**INSTRUCTIONS FOR THE TASK**. Every line below that has the string "methylenetetrahydrofolate" needs to be copied.
((
One subsystem of AGORA2 Pseudomonas stutzeri DSM 10701, a genome-scale metabolic model of Pseudomonas stutzeri DSM 10701, version 2.01: 11 reactions and 14 genes.
Reactions are grouped by the subsystem they have in other AGORA2 strains.

- N-acetyl-D-glucosamine <=> N-acetyl-D-mannosamine in the cytoplasm. N-Acetylglucosamine 2-Epimerase (EC 5.1.3.8), encoded by PSJM300_RS12235.
- H2O + UDP-N-acetyl-alpha-D-glucosamine(2-) <=> N-acetyl-D-mannosamine + H+ + UDP in the cytoplasm. UDP-N-acetyl-D-glucosamine 2-epimerase (Hydrolysis) (EC 3.2.1.183, 5.1.3.14, 5.1.3.7), encoded by PSJM300_RS08130.
- D-Fructose 6-phosphate + L-glutamine => D-Glucosamine 6-phosphate + L-glutamate in the cytoplasm. Glutamine-Fructose-6-Phosphate Transaminase (EC 2.6.1.16), encoded by 1123519.7.3865.peg.
- N-Acetyl-D-glucosamine 1-phosphate + H+ + UTP => Diphosphate + UDP-N-acetyl-alpha-D-glucosamine(2-) in the cytoplasm. UDP-N-Acetylglucosamine Diphosphorylase (EC 2.7.7.23), encoded by 1123519.7.3869_5_4.peg.
- UDP-N-acetyl-alpha-D-glucosamine(2-) <=> UDP-N-acetyl-D-mannosamine in the cytoplasm. UDP-N-acetylglucosamine 2-epimerase (EC 5.1.3.14), encoded by PSJM300_RS08130.
- UDP-N-acetyl-D-mannosamine + Undecaprenyl diphospho N-acetyl-glucosamine <=> N-Acetyl-beta-D-mannosaminyl-1,4-N-acetyl-D- glucosaminyldiphosphoundecaprenol + H+ + UDP in the cytoplasm. beta-1,4-N-acetylmannosaminyltransferase (EC 2.4.1.187), encoded by PSJM300_RS08365 or PSJM300_RS05430.
- H2O + 2 NAD+ + UDP-N-acetyl-D-mannosamine => 3 H+ + 2 NADH + UDP-N-acetyl-D-mannosaminouronate in the cytoplasm. UDP-N-acetyl-D-mannosamine oxidoreductase (EC 1.1.1.336), encoded by PSJM300_RS08135.
- UDP-N-acetyl-alpha-D-glucosamine(2-) <=> UDP-N-acetyl-D-galactosamine(2-) in the cytoplasm. UDP-N-Acetylglucosamine 4-Epimerase (EC 5.1.3.7), encoded by PSJM300_RS10145 or PSJM300_RS16870 or PSJM300_RS00305 or PSJM300_RS08155.
- (R)-3-Hydroxytetradecanoyl-[acyl-carrier protein] + UDP-N-acetyl-alpha-D-glucosamine(2-) <=> acyl carrier protein + UDP-3-O-(3-hydroxytetradecanoyl)-N-acetylglucosamine in the cytoplasm. UDP-N-acetylglucosamine acyltransferase (EC 2.3.1.129), encoded by PSJM300_RS14010.
- Phosphoenolpyruvate + UDP-N-acetyl-alpha-D-glucosamine(2-) <=> phosphate + UDP-N-acetyl-3-O-(1-carboxyvinyl)-D-glucosamine in the cytoplasm. UDP-N-acetylglucosamine 1-carboxyvinyltransferase (EC 2.5.1.7), encoded by PSJM300_RS03885.
- UDP-D-galactose(2-) => UDP-D-galacto-1,4-furanose in the cytoplasm. UDPgalactopyranose mutase (EC 5.4.99.9), encoded by PSJM300_RS00315.

Genes: PSJM300_RS12235, 1123519.7.3865.peg, PSJM300_RS08365, PSJM300_RS05430, PSJM300_RS08135, PSJM300_RS08130, PSJM300_RS10145, PSJM300_RS16870, PSJM300_RS00305, PSJM300_RS08155, PSJM300_RS14010, PSJM300_RS03885, 1123519.7.3869_5_4.peg, PSJM300_RS00315

Subsystem: Aminosugar metabolism
One subsystem of blankName (saracardoso/Metabolic_Models), a genome-scale metabolic model of Homo sapiens: 8 reactions and 7 genes.

1. MAR03027
   L-carnitine [cytosol] + malonyl-carnitin [peroxisome] => L-carnitine [peroxisome] + malonyl-carnitin [cytosol]
   Evidence: PMID 14598172, 18406340, 6361812, 8132483, 1735445, 1988962, 2351134, 2355017, 7892212 Closed in the default model.

2. MAR03035
   L-carnitine [cytosol] + O-propanoylcarnitine [peroxisome] <=> L-carnitine [peroxisome] + O-propanoylcarnitine [cytosol]
   Genes: SLC25A20 or SLC25A29

3. MAR03037, EC 2.3.1.137
   CoA + O-propanoylcarnitine <=> L-carnitine + propanoyl-CoA  (peroxisome)
   Genes: CRAT
   Evidence: PMID 2351134, 12562770

4. MAR03028, EC 2.3.1.21
   CoA + malonyl-carnitin => L-carnitine + malonyl-CoA  (peroxisome)
   Genes: CPT1A or CPT1C or CPT1B
   Evidence: PMID 1735445, 1988962, 2355017, 6361812, 7892212 Closed in the default model.

5. MAR03029
   L-carnitine [cytosol] + O-acetylcarnitine [peroxisome] => L-carnitine [peroxisome] + O-acetylcarnitine [cytosol]
   Genes: CRAT
   Evidence: PMID 14598172, 1735445, 18406340, 1988962, 2351134, 2355017, 6361812, 7892212, 8132483 Closed in the default model.

6. MAR03030, EC 2.3.1.7
   CoA + O-acetylcarnitine => acetyl-CoA + L-carnitine  (peroxisome)
   Genes: CRAT
   Evidence: PMID 2351134, 12562770, 14598172, 2351134, 6361812, 8132483 Closed in the default model.

7. MAR03033
   L-carnitine [cytosol] + L-octanoylcarnitine [peroxisome] => L-carnitine [peroxisome] + L-octanoylcarnitine [cytosol]
   Genes: SLC25A20 or SLC25A29
   Evidence: PMID 14598172, 18406340, 6361812, 8132483, 1735445, 1988962, 2351134, 2355017, 7892212 Closed in the default model.

8. MAR03034, EC 2.3.1.137
   CoA + L-octanoylcarnitine => L-carnitine + octanoyl-CoA  (peroxisome)
   Genes: CROT
   Evidence: PMID 1735445, 1988962, 2355017, 6361812, 7892212 Closed in the default model.

Subsystem: Carnitine shuttle (peroxisomal)
## Further reactions
- GTP => 2,5-Diamino-6-(5-phospho-D-ribosylamino)pyrimidin-4(3H)-one. GTP + 4 H2O <=> Formate + 2,5-Diamino-6-(5-phospho-D-ribosylamino)pyrimidin-4(3H)-one + 2 Orthophosphate (R00425, EC 3.5.4.25). Catalysed by GTP cyclohydrolase II: ribA (WCY20_02335).
- 2,5-Diamino-6-(5-phospho-D-ribosylamino)pyrimidin-4(3H)-one => 5-Amino-6-(5'-phosphoribosylamino)uracil. 2,5-Diamino-6-(5-phospho-D-ribosylamino)pyrimidin-4(3H)-one + H2O <=> 5-Amino-6-(5'-phosphoribosylamino)uracil + Ammonia (R03459, EC 3.5.4.26). Catalysed by diaminohydroxyphosphoribosylaminopyrimidine deaminase / 5-amino-6-(5-phosphoribosylamino)uracil reductase: ribD (WCY20_03830).
- 5-Amino-6-(5'-phosphoribosylamino)uracil => 5-Amino-6-(5'-phospho-D-ribitylamino)uracil. 5-Amino-6-(5'-phospho-D-ribitylamino)uracil + NADP+ <=> 5-Amino-6-(5'-phosphoribosylamino)uracil + NADPH + H+ (R03458, EC 1.1.1.193). Catalysed by diaminohydroxyphosphoribosylaminopyrimidine deaminase / 5-amino-6-(5-phosphoribosylamino)uracil reductase: ribD.
- 5-Amino-6-(1-D-ribitylamino)uracil + L-3,4-Dihydroxybutan-2-one 4-phosphate => 6,7-Dimethyl-8-(D-ribityl)lumazine. 5-Amino-6-(1-D-ribitylamino)uracil + L-3,4-Dihydroxybutan-2-one 4-phosphate <=> 6,7-Dimethyl-8-(D-ribityl)lumazine + 2 H2O + Orthophosphate (R04457, EC 2.5.1.78). Catalysed by 6,7-dimethyl-8-ribityllumazine synthase: ribE (WCY20_02435).
- 6,7-Dimethyl-8-(D-ribityl)lumazine => Riboflavin. 2 6,7-Dimethyl-8-(D-ribityl)lumazine <=> Riboflavin + 5-Amino-6-(1-D-ribitylamino)uracil (R00066, EC 2.5.1.9). Catalysed by riboflavin synthase: ribE (WCY20_12300).
- 1-Deoxy-D-xylulose 5-phosphate + Iminoglycine + Thiocarboxy-[sulfur-carrier protein] => 2-[(2R,5Z)-2-Carboxy-4-methylthiazol-5(2H)-ylidene]ethyl phosphate. 1-Deoxy-D-xylulose 5-phosphate + Iminoglycine + Thiocarboxy-[sulfur-carrier protein] <=> 2-[(2R,5Z)-2-Carboxy-4-methylthiazol-5(2H)-ylidene]ethyl phosphate + Sulfur-carrier protein + 2 H2O (R10247, EC 2.8.1.10). Catalysed by thiazole synthase: WCY20_00640.
- Aminoimidazole ribotide => 4-Amino-2-methyl-5-(phosphooxymethyl)pyrimidine. Aminoimidazole ribotide + S-Adenosyl-L-methionine <=> 4-Amino-2-methyl-5-(phosphooxymethyl)pyrimidine + 5'-Deoxyadenosine + L-Methionine + Formate + CO (R03472, EC 4.1.99.17). Catalysed by phosphomethylpyrimidine synthase: thiC (WCY20_04345).
- 4-Hydroxybenzoate + all-trans-Polyprenyl diphosphate => 4-Hydroxy-3-polyprenylbenzoate. all-trans-Polyprenyl diphosphate + 4-Hydroxybenzoate <=> 4-Hydroxy-3-polyprenylbenzoate + Diphosphate (R05000, EC 2.5.1.39). Catalysed by 4-hydroxybenzoate polyprenyltransferase: mqnP (WCY20_11370).
- Adenosyl cobyrinate hexaamide => Adenosyl cobinamide. ATP + Adenosyl cobyrinate hexaamide + (R)-1-Aminopropan-2-ol <=> ADP + Orthophosphate + Adenosyl cobinamide (R07302, EC 6.3.1.10). Catalysed by adenosylcobinamide-phosphate synthase: cbiB (WCY20_12615).
- Adenosyl cobinamide => Adenosyl cobinamide phosphate. Adenosyl cobinamide + ATP <=> Adenosyl cobinamide phosphate + ADP (R05221, EC 2.7.1.156). Catalysed by adenosylcobinamide kinase / adenosylcobinamide-phosphate guanylyltransferase: WCY20_12565.
- Adenosyl cobinamide => Adenosyl cobinamide phosphate. Adenosyl cobinamide + GTP <=> Adenosyl cobinamide phosphate + GDP (R06558, EC 2.7.1.156). Catalysed by adenosylcobinamide kinase / adenosylcobinamide-phosphate guanylyltransferase: WCY20_12565.
- Adenosyl cobyrinate hexaamide => Adenosyl cobinamide phosphate. Adenosyl cobyrinate hexaamide + D-1-Aminopropan-2-ol O-phosphate + ATP <=> Adenosyl cobinamide phosphate + ADP + Orthophosphate (R06529, EC 6.3.1.10). Catalysed by adenosylcobinamide-phosphate synthase: cbiB.
- Adenosyl cobinamide phosphate => Adenosine-GDP-cobinamide. Adenosyl cobinamide phosphate + GTP <=> Adenosine-GDP-cobinamide + Diphosphate (R05222, EC 2.7.7.62). Catalysed by adenosylcobinamide kinase / adenosylcobinamide-phosphate guanylyltransferase: WCY20_12565.
- N1-(5-Phospho-alpha-D-ribosyl)-5,6-dimethylbenzimidazole => alpha-Ribazole. N1-(5-Phospho-alpha-D-ribosyl)-5,6-dimethylbenzimidazole + H2O <=> alpha-Ribazole + Orthophosphate (R04594, EC 3.1.3.73). Catalysed by alpha-ribazole phosphatase: cobC (WCY20_12575).
- Coproporphyrin III => Fe-coproporphyrin III. Fe-coproporphyrin III + 2 H+ <=> Coproporphyrin III + Fe2+ (R11329, EC 4.99.1.9). Catalysed by protoporphyrin/coproporphyrin ferrochelatase: hemH.
- 6-(Hydroxymethyl)-7,8-dihydropterin => Dihydropteroate. 6-(Hydroxymethyl)-7,8-dihydropterin + 4-Aminobenzoate <=> Dihydropteroate + H2O (R03066, EC 2.5.1.15). Catalysed by dihydropteroate synthase: folP (WCY20_04150).
- 6-Hydroxymethyl-7,8-dihydropterin diphosphate => Dihydropteroate. 6-Hydroxymethyl-7,8-dihydropterin diphosphate + 4-Aminobenzoate <=> Diphosphate + Dihydropteroate (R03067, EC 2.5.1.15). Catalysed by dihydropteroate synthase: folP.
- D-Glucose 1-phosphate => UDP-glucose. UTP + D-Glucose 1-phosphate <=> Diphosphate + UDP-glucose (R00289, EC 2.7.7.9). Catalysed by UTP--glucose-1-phosphate uridylyltransferase: galU (WCY20_04700), galU (WCY20_10925).
- O-Phospho-4-hydroxy-L-threonine => 2-Amino-3-oxo-4-phosphonooxybutyrate. O-Phospho-4-hydroxy-L-threonine + NAD+ <=> 2-Amino-3-oxo-4-phosphonooxybutyrate + NADH + H+ (R05681, EC 1.1.1.262). Catalysed by 4-hydroxythreonine-4-phosphate dehydrogenase: pdxA (WCY20_06740).
- 2-Amino-3-oxo-4-phosphonooxybutyrate => 3-Amino-2-oxopropyl phosphate. 2-Amino-3-oxo-4-phosphonooxybutyrate <=> 3-Amino-2-oxopropyl phosphate + CO2 (R07406, EC 1.1.1.262). Catalysed by 4-hydroxythreonine-4-phosphate dehydrogenase: pdxA.
- Pantetheine 4'-phosphate => Dephospho-CoA. ATP + Pantetheine 4'-phosphate <=> Diphosphate + Dephospho-CoA (R03035, EC 2.7.7.3). Catalysed by pantetheine-phosphate adenylyltransferase: coaD (WCY20_07700).
- L-Glutamine => Carbamoyl phosphate. 2 ATP + L-Glutamine + HCO3- + H2O <=> 2 ADP + Orthophosphate + L-Glutamate + Carbamoyl phosphate (R00575, EC 6.3.5.5). Catalysed by carbamoyl-phosphate synthase large subunit: carB (WCY20_10050); carbamoyl-phosphate synthase small subunit: carA (WCY20_01280).
- Orotate + 5-Phospho-alpha-D-ribose 1-diphosphate => Orotidine 5'-phosphate. Orotidine 5'-phosphate + Diphosphate <=> Orotate + 5-Phospho-alpha-D-ribose 1-diphosphate (R01870, EC 2.4.2.10). Catalysed by orotate phosphoribosyltransferase: pyrE (WCY20_13945).
- Orotidine 5'-phosphate => UMP. Orotidine 5'-phosphate <=> UMP + CO2 (R00965, EC 4.1.1.23). Catalysed by orotidine-5'-phosphate decarboxylase: pyrF (WCY20_09950).
- Chorismate => 3-[(1-Carboxyvinyl)oxy]benzoate. Chorismate <=> 3-[(1-Carboxyvinyl)oxy]benzoate + H2O (R10666, EC 4.2.1.151). Catalysed by chorismate dehydratase: WCY20_01150.
- 3-[(1-Carboxyvinyl)oxy]benzoate => 6-Amino-6-deoxyfutalosine. S-Adenosyl-L-methionine + 3-[(1-Carboxyvinyl)oxy]benzoate + H2O <=> 6-Amino-6-deoxyfutalosine + L-Methionine + HCO3- (R10667, EC 2.5.1.120). Catalysed by aminodeoxyfutalosine synthase: mqnE (WCY20_04515).
- Dephospho-CoA => CoA. ATP + Dephospho-CoA <=> ADP + CoA (R00130, EC 2.7.1.24). Catalysed by dephospho-CoA kinase: coaE (WCY20_00790).
- GTP => (8S)-3',8-Cyclo-7,8-dihydroguanosine 5'-triphosphate. GTP + S-Adenosyl-L-methionine + Reduced acceptor <=> (8S)-3',8-Cyclo-7,8-dihydroguanosine 5'-triphosphate + 5'-Deoxyadenosine + L-Methionine + Acceptor (R09394, EC 4.1.99.22). Catalysed by GTP 3',8-cyclase: moaA (WCY20_01745).
- (8S)-3',8-Cyclo-7,8-dihydroguanosine 5'-triphosphate => Precursor Z. (8S)-3',8-Cyclo-7,8-dihydroguanosine 5'-triphosphate + H2O <=> Precursor Z + Diphosphate (R11372, EC 4.6.1.17). Catalysed by cyclic pyranopterin monophosphate synthase: moaC (WCY20_13805).
- Molybdopterin => Adenylated molybdopterin. ATP + Molybdopterin <=> Diphosphate + Adenylated molybdopterin (R09726, EC 2.7.7.75). Catalysed by molybdopterin adenylyltransferase: mog (WCY20_06785).
- 8-Amino-7-(carboxyamino)nonanoate => Dethiobiotin. 8-Amino-7-(carboxyamino)nonanoate + ATP <=> Dethiobiotin + ADP + Orthophosphate (R12934, EC 6.3.3.3). Catalysed by dethiobiotin synthetase: bioD.
- 5,10-Methylenetetrahydrofolate <=> 5,10-Methenyltetrahydrofolate. 5,10-Methylenetetrahydrofolate + NADP+ <=> 5,10-Methenyltetrahydrofolate + NADPH (R01220, EC 1.5.1.5). Catalysed by methylenetetrahydrofolate dehydrogenase (NADP+) / methenyltetrahydrofolate cyclohydrolase: folD (WCY20_07020).
- 5,10-Methenyltetrahydrofolate <=> 10-Formyltetrahydrofolate. 5,10-Methenyltetrahydrofolate + H2O <=> 10-Formyltetrahydrofolate + H+ (R01655, EC 3.5.4.9). Catalysed by methylenetetrahydrofolate dehydrogenase (NADP+) / methenyltetrahydrofolate cyclohydrolase: folD.
- GTP => 7,8-Dihydroneopterin 3'-triphosphate. GTP + H2O <=> 7,8-Dihydroneopterin 3'-triphosphate + Formate (R00424, EC 3.5.4.16). Catalysed by GTP cyclohydrolase IA: folE (WCY20_00695).
- UDP-glucuronate <=> UDP-D-galacturonate (R01385, EC 5.1.3.6). Catalysed by UDP-glucuronate 4-epimerase: WCY20_09830.
- Enzyme N6-(dihydrolipoyl)lysine <=> Enzyme N6-(lipoyl)lysine. Enzyme N6-(dihydrolipoyl)lysine + NAD+ <=> Enzyme N6-(lipoyl)lysine + NADH + H+ (R07618, EC 1.8.1.4). Catalysed by dihydrolipoyl dehydrogenase: lpdA (WCY20_12680).
- L-Methionine => S-Adenosyl-L-methionine. Orthophosphate + Diphosphate + S-Adenosyl-L-methionine <=> ATP + L-Methionine + H2O (R00177, EC 2.5.1.6). Catalysed by S-adenosylmethionine synthetase: metK (WCY20_02730).
- L-Cysteine => [Enzyme]-S-sulfanylcysteine. [Enzyme]-cysteine + L-Cysteine <=> [Enzyme]-S-sulfanylcysteine + L-Alanine (R07460, EC 2.8.1.7). Catalysed by cysteine desulfurase: WCY20_13465.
))
**SOLUTION TO THE PROBLEM**.
- 5,10-Methylenetetrahydrofolate <=> 5,10-Methenyltetrahydrofolate. 5,10-Methylenetetrahydrofolate + NADP+ <=> 5,10-Methenyltetrahydrofolate + NADPH (R01220, EC 1.5.1.5). Catalysed by methylenetetrahydrofolate dehydrogenase (NADP+) / methenyltetrahydrofolate cyclohydrolase: folD (WCY20_07020).
- 5,10-Methenyltetrahydrofolate <=> 10-Formyltetrahydrofolate. 5,10-Methenyltetrahydrofolate + H2O <=> 10-Formyltetrahydrofolate + H+ (R01655, EC 3.5.4.9). Catalysed by methylenetetrahydrofolate dehydrogenase (NADP+) / methenyltetrahydrofolate cyclohydrolase: folD.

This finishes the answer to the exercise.